Mr. Jenkins currently serves as City Attorney for the cities of Diamond Bar, Hermosa Beach, Rolling Hills and West Hollywood, as General Counsel to the Los Angeles County West Vector Control District and the San Gabriel Valley Mosquito and Vector Control District, as General Counsel to the South Bay Cities Council of Governments, and as special counsel for numerous municipalities around the State, including Torrance, Oceanside, Fresno and Palo Alto. Mr. Jenkins has previously served as city attorney for the cities of Avalon, Hidden Hills, La Habra Heights, Malibu, Solvang and Westlake Village.Prior to establishing the firm with Ms. Hogin, Mr. Jenkins was a senior shareholder at Richards, Watson & Gershon, where he specialized in the practice of municipal law since joining the firm in 1978. During his tenure at the firm, he served for many years on its Management Committee and as Chair of its Public Law Department.In the course of his career, Mr. Jenkins has developed expertise in many facets of public law, including municipal incorporation, constitutional law, land use regulation, public works construction, open meetings law, elections law and municipal litigation. Mr. Jenkins has been responsible for the legal affairs of a diverse array of Southern California municipalities.
Mr. Jenkins’ statewide stature in the field of municipal law is evidenced by his service as President of the City Attorneys Department of the League of California Cities (1993), his leadership in co-authoring the original version of the League’s Municipal Law Handbook and chairing the League’s Brown Act Committee, in which capacity he negotiated on behalf of California cities major changes to the State’s open meeting laws, which took effect in 1994. Most recently, he served as Editor for Open & Public III, the League’s manual on the Brown Act.

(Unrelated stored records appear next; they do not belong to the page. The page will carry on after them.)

61. Phosphoribosylaminoimidazole-Succinocarboxamide Synthetase, EC 6.3.2.6
   ATP + L-Aspartate + 5'-Phosphoribosyl-4-carboxy-5-aminoimidazole → ADP + Phosphate + 2 H+ + SAICAR  (cytosol)
   Genes: cdf:CD630_02190 or cdf:CD630_04890

62. Glutamine Ribosylpyrophosphate 5-Phosphate Amidotransferase, EC 2.4.2.14
   H2O + L-Glutamine + PRPP → PPi + L-Glutamate + H+ + 5-Phosphoribosylamine  (cytosol)
   Genes: cdf:CD630_02200

63. Phosphoribosylglycinamide Synthetase, EC 6.3.4.13
   5-Phosphoribosylamine + ATP + Glycine → GAR + ADP + Phosphate + H+  (cytosol)
   Genes: cdf:CD630_02240

64. 2'-Deoxyinosine-5'-triphosphate pyrophosphohydrolase, EC 3.6.1.-, 3.6.1.19
   dITP + H2O → dIMP + PPi + 2 H+  (cytosol)
   Genes: fat:DVK85_12320 or ntr:B0W44_04475 or cst:CLOST_0588

65. GTP diphosphohydrolase (diphosphate-forming), EC 3.6.1.19, 3.6.1.8
   H2O + GTP → PPi + 2 H+ + GMP  (cytosol)
   Genes: fat:DVK85_12320 or ntr:B0W44_04475 or cst:CLOST_0588

66. 2'-Deoxyguanosine 5'-triphosphate diphosphohydrolase, EC 3.6.1.-, 3.6.1.19
   H2O + dGTP → PPi + 2 H+ + dGMP  (cytosol)
   Genes: fat:DVK85_12320 or ntr:B0W44_04475 or cst:CLOST_0588

67. 2'-Deoxyguanosine 5'-monophosphate phosphohydrolase, EC 3.1.3.5
   dGMP + H2O → Deoxyguanosine + Phosphate  (cytosol)
   Genes: cck:Ccar_23420 or paeh:H70357_07035 or caqu:CAQU_08040 or cdf:CD630_25370

68. Dgmp Phosphotransferase, EC 2.7.4.12, 2.7.4.8
   ATP + H+ + dGMP ⇌ ADP + dGDP  (cytosol)
   Genes: cdf:CD630_25880

69. Inosine 5'-triphosphate pyrophosphohydrolase, EC 3.6.1.-, 3.6.1.19, 3.6.1.8
   H2O + ITP → PPi + 2 H+ + IMP  (cytosol)
   Genes: fat:DVK85_12320 or ntr:B0W44_04475 or cst:CLOST_0588

70. Atp:Damp Phosphotransferase, EC 2.7.4.11, 2.7.4.3
   ATP + H+ + dAMP ⇌ ADP + dADP  (cytosol)
   Genes: cdc:CD196_0100

71. dATP:pyruvate 2-O-phosphotransferase, EC 2.7.1.40
   Phosphoenolpyruvate + H+ + dADP ⇌ Pyruvate + dATP  (cytosol)
   Genes: cdc:CD196_3170

72. Adenylokinase, EC 2.7.4.3
   ATP + AMP + H+ ⇌ 2 ADP  (cytosol)
   Genes: cdc:CD196_0100

Genes: rob:CK5_30690, bsu:BSU32510, sgp:SpiGrapes_1153, ssm:Spirs_2729, mta:Moth_1999, tth:TT_C1859, dpd:Deipe_3189, cdf:CD630_34910, tid:Thein_0147, cia:BEN51_12455, lacs:H4075_07010, play:DNR44_009970, ssg:Selsp_1416, saf:SULAZ_1426, aaxa:NCTC10138_00241, dvl:Dvul_0060, cdc:CD196_1979, cck:Ccar_23420, psor:RSJ16_04585, psor:RSJ16_04590, paeh:H70357_07035, caqu:CAQU_08040, cdf:CD630_25370, syf:Synpcc7942_2454, cdf:CD630_26910, cdf:CD630_32310, cdf:CD630_27450, esg:EsVE80_15250, cdf:CD630_23300, ruk:A4V00_16220, clt:CM240_2724, erm:EYR00_11420, cdc:CD196_0231, cdf:CD630_02240, hco:LOKO_01542, cdf:CD630_02250, pdf:CD630DERM_18200, cdc:CD196_1740, cdf:CD630_16600, cdc:CD196_1084, ols:Olsu_1422, cdf:CD630_02230, lld:P620_08300, cdf:CD630_08410, ppn:Palpr_2856, cdf:CD630_02180, cdc:CD196_1605, ebi:EbC_35320, cace:CACET_c13400, dvn:HQ394_03370, age:AA314_06455, siw:GH266_22410, azz:DEW08_13305, cdc:CD196_1585, cdf:CD630_17650, cck:Ccar_25680, mla:Mlab_0185, ebi:EbC_41970, cdf:CD630_12200, cdc:CD196_1897, kdi:Krodi_0287, kgy:EHF36_08190, mka:MK1600, nir:NSED_00660, mfs:MFS40622_0148, cdf:CD630_23350, mru:mru_1208, cdf:CD630_27440, cdf:CD630_03450, aqt:FN924_06445, mets:DK389_12320, cdc:CD196_1197, cdf:CD630_25880, cdf:CD630_02220, cdf:CD630_36550, cdf:CD630_02190, cdf:CD630_04890, cdf:CD630_17470, cdc:CD196_3170, cdf:CD630_02200, fat:DVK85_12320, ntr:B0W44_04475, cst:CLOST_0588, cdf:CD630_01980, cdc:CD196_0100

Mr. Jenkins also served as President of the City Attorneys Association of Los Angeles County and Member of the Executive Committee of the Public Law Section of the State Bar (and Editor of the Section Newsletter).
Mr. Jenkins is also a devoted educator in his field. For the past sixteen years he has taught local government law at the University of Southern California Law Center. He is a frequent lecturer on municipal law subjects and has authored numerous published articles in the field. During 1994-1996, he advised the California Constitutional Revision Commission on behalf of the League of Cities with respect to home rule issues affecting both charter and general law cities. Mr. Jenkins is the author of numerous training programs and exercises for lawyers in his field.